Requirement: Given the material below, return only the lines starting at the line with "- mmu-miR-184-3p" and ending at the line with "Genes whose perturbation", exactly as they appear.

Given data:
********************
progesterone secretion (GO:0042701)
Mus musculus, miEAA, GO Annotations indirect mature

microRNAs (6):
- mmu-miR-19a-3p
- mmu-miR-31-5p
- mmu-miR-1264-3p
- mmu-miR-184-3p
- mmu-miR-30a-5p
- mmu-miR-503-5p
Organism: Danio rerio
Source: ZFIN single-gene phenotypes, by affected structure or process
Aspect: biological process

Genes whose perturbation gives this phenotype (2):
- foxh1 (forkhead box H1): (disrupted) foxh1<pr1/pr1> ZDB-PUB-110609-58; (disrupted) foxh1<m768/m768> ZDB-PUB-110609-58
- tcf7l1a (transcription factor 7 like 1a): (increased occurrence) ml1Tg/ml1Tg + MO1-tcf7l1a ZDB-PUB-191202-3

Phenotype: axial mesodermal cell fate specification
The process in which a cell becomes capable of differentiating autonomously into an axial mesoderm cell in an environment that is neutral with respect to the developmental pathway; upon specification, the cell fate can be reversed.
Identifier: GO:0048327
Synonyms: axial mesoderm cell fate specification
Parent terms: is a mesodermal cell fate specification; part of axial mesodermal cell fate commitment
********************
Answer area:
- mmu-miR-184-3p
- mmu-miR-30a-5p
- mmu-miR-503-5p
Organism: Danio rerio
Source: ZFIN single-gene phenotypes, by affected structure or process
Aspect: biological process

Genes whose perturbation gives this phenotype (2):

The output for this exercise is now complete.